Пример #1
0
def process_data(df_raw_data, time_steps, train_num):
    """
    processing raw data
    :param df_raw_data:
    :param time_steps:
    :param train_num:
    :return:
    """
    # df_raw_data['PM25'].astype(float)
    # df_raw_data = df_raw_data[df_raw_data['PM25'].astype(float) < 100]
    # df_raw_data = drop_outlier(df_raw_data, ['PM25'], 6)
    # draw.draw_time_series(df_raw_data, ['PM25'])
    # time_steps = data.get_time_steps()
    df_raw_data = group_by_diff_time_span(df_raw_data, 'hour')
    max_time_step = max(time_steps.values())
    # pop the date features
    df_date = df_raw_data.pop('Month')
    if 'Day' in df_raw_data.columns:
        df_date = pd.concat([df_date, df_raw_data.pop('Day')], axis=1)
    if 'Hour' in df_raw_data.columns:
        df_date = pd.concat([df_date, df_raw_data.pop('Hour')], axis=1)
    df_date = df_date.loc[max_time_step:]

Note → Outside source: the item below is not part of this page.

Relations of Homo sapiens HLA-DRB4 in Comparative Toxicogenomics Database, through Pathway Commons

HLA-DRB4 is affected by (-)-demecolcine [PMID 23649840]; 2,3,7,8-tetrachlorodibenzodioxine [PMID 17101203, 21296121]; Lactic Acid [PMID 30851411]; Manganese [PMID 17175027]; Vincristine [PMID 23649840]; benzo[a]pyrene [PMID 22316170]; butanal [PMID 26079696]; carcinogenic agent [PMID 22269147]; ethyl methanesulfonate [PMID 23649840]; irinotecan [PMID 18927307]; manganese(II) chloride [PMID 17175027]; methotrexate [PMID 24449571]; methyl methanesulfonate [PMID 23649840]; mutagen [PMID 22269147]; quercitrin [PMID 25193878]; sulforaphane [PMID 26833863]; temozolomide [PMID 31758290]; zoledronic acid [PMID 24714768].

    # processing the sequence features
    # df_raw_data = df_raw_data[list(time_steps.keys())]
    df_raw_data = data.process_sequence_features(df_raw_data, 0, time_steps, max_time_step, padding_value=-1)
    df_raw_data = df_raw_data.loc[max_time_step:]

    # encoding the date features
    df_date_encoded = data.encoding_features(df_date, ['Month', 'Hour', 'Day'])

    # normalization
    y_scaled, y_scaler = data.min_max_scale(np.array(df_raw_data.pop('PM25')).reshape(-1, 1))
    X_scaled, X_scaler = data.min_max_scale(df_raw_data)
    date_encoded = np.array(df_date_encoded)

    # 分割样本
    X_train = np.append(X_scaled[:train_num, :], date_encoded[:train_num, :], axis=1)
    X_test = np.append(X_scaled[train_num:, :], date_encoded[train_num:, :], axis=1)
    y_train = np.array(y_scaled[:train_num]).reshape(1, -1)[0]
    y_test = np.array(y_scaled[train_num:]).reshape(1, -1)[0]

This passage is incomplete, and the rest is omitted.